> _EXERCISE REQUIREMENTS_
Go through the listing below from its first line and repeat each line exactly, ending at the line containing "Class: Metabolism >" and including it.

> _RECORDS SHOWN_
# Biotin metabolism - Shinella sp. HZN7
KEGG pathway shz00780
Organism: Shinella sp. HZN7 (Prokaryotes > Bacteria > Alphaproteobacteria > Shinella)
Class: Metabolism > Metabolism of cofactors and vitamins

Biotin (vitamin H or vitamin B7) is the essential cofactor of biotin-dependent carboxylases, such as pyruvate carboxylase and acetyl-CoA carboxylase. Mammals cannot synthesize biotin, while in bacteria, fungi, and plants it is synthesized from pimelate thioester through different pathways. In E. coli and many organisms, pimelate thioester is derived from malonyl-ACP. The pathway starts with the methylation to malonyl-ACP methyl ester, followed by the fatty acid chain elongation cycle to form pimeloyl-ACP methyl ester, which is then demethylated to form pimeloyl-ACP. Pimeloyl-ACP is converted to biotin through the final four steps in the biotin bicyclic ring assembly, which are conserved among biotin-producing organisms. In B. subtilis, biotin is derived from pimeloyl-ACP formed by oxidative cleavage of long-chain acyl-ACPs. Some bacteria synthesize biotin from pimeloyl-CoA derived from pimelate. Biotin is covalently attached to biotin-dependent carboxylase by biotin protein ligase, also known as holocarboxylase synthase in mammals, to form an active holocarboxylase. After degradation of the biotinylated carboxylase into biocytin, it is further degraded by biotinidase to release free biotin, which is recycled in holocarboxylase synthesis. Biotin is catabolized by beta-oxidation of the valeric acid side chain or oxidation of sulfur in the heterocyclic ring.

Pimeloyl-ACP biosynthesis, BioC-BioH pathway, malonyl-ACP => pimeloyl-ACP (module M00572, partly present):
1. Malonyl-[acyl-carrier protein] => Malonyl-[acp] methyl ester. Reaction R09543. No gene of this genome is placed on this step.
2. Malonyl-[acp] methyl ester => 3-Ketoglutaryl-[acp] methyl ester. Malonyl-[acp] methyl ester + Malonyl-[acyl-carrier protein] <=> 3-Ketoglutaryl-[acp] methyl ester + CO2 + Acyl-carrier protein (R10115, EC 2.3.1.179, 2.3.1.41). Catalysed by 3-oxoacyl-[acyl-carrier-protein] synthase I: shn_01305; 3-oxoacyl-[acyl-carrier-protein] synthase II: shn_06335, shn_10380, shn_10385.
3. 3-Ketoglutaryl-[acp] methyl ester => 3-Hydroxyglutaryl-[acp] methyl ester. 3-Ketoglutaryl-[acp] methyl ester + NADPH + H+ <=> 3-Hydroxyglutaryl-[acp] methyl ester + NADP+ (R10116, EC 1.1.1.100). Catalysed by 3-oxoacyl-[acyl-carrier protein] reductase: shn_03095, shn_05640, shn_06325, shn_19045, shn_24005, shn_26115, shn_27815, shn_27820, shn_31275, shn_32145, fabG (shn_33430).
4. 3-Hydroxyglutaryl-[acp] methyl ester => Enoylglutaryl-[acp] methyl ester. 3-Hydroxyglutaryl-[acp] methyl ester <=> Enoylglutaryl-[acp] methyl ester + H2O (R10117, EC 4.2.1.59). Catalysed by 3-hydroxyacyl-[acyl-carrier-protein] dehydratase: shn_09335, shn_10390.
5. Enoylglutaryl-[acp] methyl ester => Glutaryl-[acp] methyl ester. Enoylglutaryl-[acp] methyl ester + NADPH + H+ <=> Glutaryl-[acp] methyl ester + NADP+ (R10118, EC 1.3.1.10). Catalysed by enoyl-[acyl-carrier protein] reductase I: shn_01300, shn_04200, shn_17165, shn_20505, shn_22085.
6. Glutaryl-[acp] methyl ester => 3-Ketopimeloyl-[acp] methyl ester. Glutaryl-[acp] methyl ester + Malonyl-[acyl-carrier protein] <=> 3-Ketopimeloyl-[acp] methyl ester + CO2 + Acyl-carrier protein (R10119, EC 2.3.1.179, 2.3.1.41). Catalysed by 3-oxoacyl-[acyl-carrier-protein] synthase I: shn_01305; 3-oxoacyl-[acyl-carrier-protein] synthase II: shn_06335, shn_10380, shn_10385.
7. 3-Ketopimeloyl-[acp] methyl ester => 3-Hydroxypimeloyl-[acp] methyl ester. 3-Ketopimeloyl-[acp] methyl ester + NADPH + H+ <=> 3-Hydroxypimeloyl-[acp] methyl ester + NADP+ (R10120, EC 1.1.1.100). Catalysed by 3-oxoacyl-[acyl-carrier protein] reductase: shn_03095, shn_05640, shn_06325, shn_19045, shn_24005, shn_26115, shn_27815, shn_27820, shn_31275, shn_32145, fabG.
8. 3-Hydroxypimeloyl-[acp] methyl ester => Enoylpimeloyl-[acp] methyl ester. 3-Hydroxypimeloyl-[acp] methyl ester <=> Enoylpimeloyl-[acp] methyl ester + H2O (R10121, EC 4.2.1.59). Catalysed by 3-hydroxyacyl-[acyl-carrier-protein] dehydratase: shn_09335, shn_10390.
9. Enoylpimeloyl-[acp] methyl ester => Pimeloyl-[acyl-carrier protein] methyl ester. Enoylpimeloyl-[acp] methyl ester + NADPH + H+ <=> Pimeloyl-[acyl-carrier protein] methyl ester + NADP+ (R10122, EC 1.3.1.10). Catalysed by enoyl-[acyl-carrier protein] reductase I: shn_01300, shn_04200, shn_17165, shn_20505, shn_22085.
10. Pimeloyl-[acyl-carrier protein] methyl ester => Pimeloyl-[acyl-carrier protein]. Reaction R09725. No gene of this genome is placed on this step.

Further reactions:
Biotin => Biotinyl-5'-AMP. ATP + Biotin <=> Diphosphate + Biotinyl-5'-AMP (R01074, EC 6.3.4.15). Catalysed by BirA family transcriptional regulator, biotin operon repressor / biotin---[acetyl-CoA-carboxylase] ligase: shn_07090.
Biotinyl-5'-AMP => Holo-[carboxylase]. Biotinyl-5'-AMP + Apo-[carboxylase] <=> AMP + Holo-[carboxylase] (R05145, EC 6.3.4.15). Catalysed by BirA family transcriptional regulator, biotin operon repressor / biotin---[acetyl-CoA-carboxylase] ligase: shn_07090.

Compounds on the map:
L-Lysine; Urea; Biotin; 7,8-Diaminononanoate; Pimeloyl-CoA; 8-Amino-7-oxononanoate; Malonyl-[acyl-carrier protein]; Biotinyl-CoA; Dethiobiotin; Pimelate; Biocytin; Biotinyl-5'-AMP; Holo-[carboxylase]; Malonyl-[acp] methyl ester; Pimeloyl-[acyl-carrier protein]; Pimeloyl-[acyl-carrier protein] methyl ester; 3-Ketoglutaryl-[acp] methyl ester; 3-Hydroxyglutaryl-[acp] methyl ester; Enoylglutaryl-[acp] methyl ester; Glutaryl-[acp] methyl ester; 3-Ketopimeloyl-[acp] methyl ester; 3-Hydroxypimeloyl-[acp] methyl ester; Enoylpimeloyl-[acp] methyl ester; Bisnorbiotin; Tetranorbiotin; Biotin sulfoxide; Biotin sulfone; Long-chain acyl-[acyl-carrier protein]; 8-Amino-7-(carboxyamino)nonanoate

Related pathways:
Fatty acid biosynthesis; Lysine degradation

> _SOLUTION BELOW_
# Biotin metabolism - Shinella sp. HZN7
KEGG pathway shz00780
Organism: Shinella sp. HZN7 (Prokaryotes > Bacteria > Alphaproteobacteria > Shinella)
Class: Metabolism > Metabolism of cofactors and vitamins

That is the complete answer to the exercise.